The brain is necessary for conscious experience
At the grossest and most obvious level, Mr B notes that the only organ necessary for consciousness is the brain. Contrary to the Greeks' heart-based theory of mind, he knows people have literally lived without hearts, perfectly conscious, for months (article here). You can lose kidneys, arms, your stomach, etc, and while you may not be healthy or happy, you will still be conscious. Conversely, if you inactivate a brain with an anesthetic, the loss of consciousness will be quite dramatic.

The brain is sufficient for conscious experience
Take a powerful hallucinogen and entire new experiences are evoked endogenously. Something similar seems to happen while dreaming: a world is experienced that is largely independent of present sensory inputs. Amputees often feel that the removed limb is still present, moving around, making gestures, in the well-known 'phantom limb' phenomenon (this has been shown to not be due to irritation of the nerves at the end of the severed limb).

In all such cases, we experience a world that is not actually there. So the brain in effect constructs the experience. Some might like to say that the brain builds a 'representation' or 'simulation' or 'virtual reality model' of the world, and this is what we experience. Mr B may slip into such (often metaphorical) language, but for now he just means that experience is a neural construction, which is a more neutral way to put things (though note by saying it is a 'construction' he doesn't mean to imply it is a "mere construct" with no validity).

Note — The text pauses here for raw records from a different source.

# Starch and sucrose metabolism - Variibacter gotjawalensis
KEGG pathway vgo00500
Organism: Variibacter gotjawalensis (Prokaryotes > Bacteria > Alphaproteobacteria > Variibacter)
Class: Metabolism > Carbohydrate metabolism

Trehalose biosynthesis, D-glucose-1P => trehalose (module M00565, partly present):
(1) D-Glucose 1-phosphate => ADP-glucose. Reaction R00948. No gene of this genome is placed on this step.
(2) ADP-glucose => Amylose. Reaction R02421. No gene of this genome is placed on this step.
(3) Amylose <=> Starch (R02110, EC 2.4.1.18). Catalysed by 1,4-alpha-glucan branching enzyme: glgB (GJW-30_1_02172).
(4) Starch => Maltodextrin. Starch + n H2O <=> (n+1) Maltodextrin (R11261, EC 3.2.1.68). Catalysed by isoamylase: glgX_1 (GJW-30_1_02068), glgX_2 (GJW-30_1_02173).
(5) Maltodextrin <=> 1-alpha-D-[(1->4)-alpha-D-Glucosyl](n-1)-alpha-D-glucopyranoside (R01824, EC 5.4.99.15). Catalysed by (1->4)-alpha-D-glucan 1-alpha-D-glucosylmutase: treY (GJW-30_1_01379).
(6) 1-alpha-D-[(1->4)-alpha-D-Glucosyl](n-1)-alpha-D-glucopyranoside => alpha,alpha-Trehalose. 1-alpha-D-[(1->4)-alpha-D-Glucosyl](n-1)-alpha-D-glucopyranoside + H2O <=> alpha,alpha-Trehalose + Maltodextrin (R11256, EC 3.2.1.141). Catalysed by maltooligosyltrehalose trehalohydrolase: treZ (GJW-30_1_01378).

Glycogen degradation, glycogen => glucose-6P (module M00855, partly present):
(1) Starch => D-Glucose 1-phosphate. Starch + Orthophosphate <=> Amylose + D-Glucose 1-phosphate (R02111, EC 2.4.1.1). Catalysed by glycogen phosphorylase: malP (GJW-30_1_01450); 4-alpha-glucanotransferase: malQ (GJW-30_1_02168).
(2) D-Glucose 1-phosphate <=> D-Glucose 6-phosphate (R08639, EC 5.4.2.2). Catalysed by phosphomannomutase / phosphoglucomutase: algC (GJW-30_1_00688).

Further reactions:
- D-Glucose 1-phosphate => UDP-glucose. UTP + D-Glucose 1-phosphate <=> Diphosphate + UDP-glucose (R00289, EC 2.7.7.9). Catalysed by UTP--glucose-1-phosphate uridylyltransferase: gtaB (GJW-30_1_02516).
- D-Glucose 1-phosphate => CDP-glucose. CTP + D-Glucose 1-phosphate <=> Diphosphate + CDP-glucose (R00956, EC 2.7.7.33). Catalysed by glucose-1-phosphate cytidylyltransferase: rfbF (GJW-30_1_04049).
- D-Glucose => D-Glucose 6-phosphate. ATP + D-Glucose <=> ADP + D-Glucose 6-phosphate (R00299, EC 2.7.1.2). Catalysed by glucokinase: glk (GJW-30_1_00330).
- D-Glucose 6-phosphate <=> D-Fructose 6-phosphate (R00771, EC 5.3.1.9). Catalysed by glucose-6-phosphate isomerase: pgi (GJW-30_1_00818).
- UDP-glucose + D-Glucose 6-phosphate => alpha,alpha'-Trehalose 6-phosphate. UDP-glucose + alpha-D-Glucose 6-phosphate <=> UDP + alpha,alpha'-Trehalose 6-phosphate (R02737, EC 2.4.1.15). Catalysed by trehalose 6-phosphate synthase: otsA (GJW-30_1_02169).
- alpha,alpha'-Trehalose 6-phosphate => alpha,alpha-Trehalose. alpha,alpha'-Trehalose 6-phosphate + H2O <=> alpha,alpha-Trehalose + Orthophosphate (R02778, EC 3.1.3.12). Catalysed by trehalose 6-phosphate phosphatase: otsB (GJW-30_1_02707).
- alpha-Maltose 1-phosphate => Amylose. alpha-Maltose 1-phosphate + Amylose(n) <=> Orthophosphate + Amylose(n+2) (R09994, EC 2.4.99.16). Catalysed by starch synthase (maltosyl-transferring): glgE2 (GJW-30_1_02170).
- Starch <=> Dextrin + Maltose (R02112, EC 3.2.1.1). Catalysed by maltose alpha-D-glucosyltransferase / alpha-amylase: treS (GJW-30_1_02171).
- Maltose <=> alpha,alpha-Trehalose (R01557, EC 5.4.99.16). Catalysed by maltose alpha-D-glucosyltransferase / alpha-amylase: treS.
- Maltose => D-Glucose + Amylose. Amylose + n D-Glucose <=> n Maltose (R05196, EC 2.4.1.25). Catalysed by 4-alpha-glucanotransferase: malQ.
- Maltodextrin => Maltose. Maltodextrin + H2O <=> Maltose (R11262, EC 3.2.1.1). Catalysed by maltose alpha-D-glucosyltransferase / alpha-amylase: treS.
- UDP-glucose => Cellulose. UDP-glucose + Cellulose <=> UDP + Cellulose (R02889, EC 2.4.1.12). Catalysed by cellulose synthase (UDP-forming): bcsA (GJW-30_1_02132).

Note this hypothesis already generalizes beyond the data: Mr B is assuming that perceptual experience during normal waking periods is generated by similar mechanisms to those used during sleep, hallucinations, and phantom limbs. Mr B realizes this could be a mistake, but as a provisional hypothesis, it seems reasonable, especially given the existence of illusions generated even in healthy brains (we will have more to say about illusions later).

Implicit in the hypothesis that experience is a neural construct is the claim that neural processes of a certain sort (to be determined) are not just necessary, but sufficient for experience. Given his general biological approach, it seems a conclusion almost forced upon Mr B.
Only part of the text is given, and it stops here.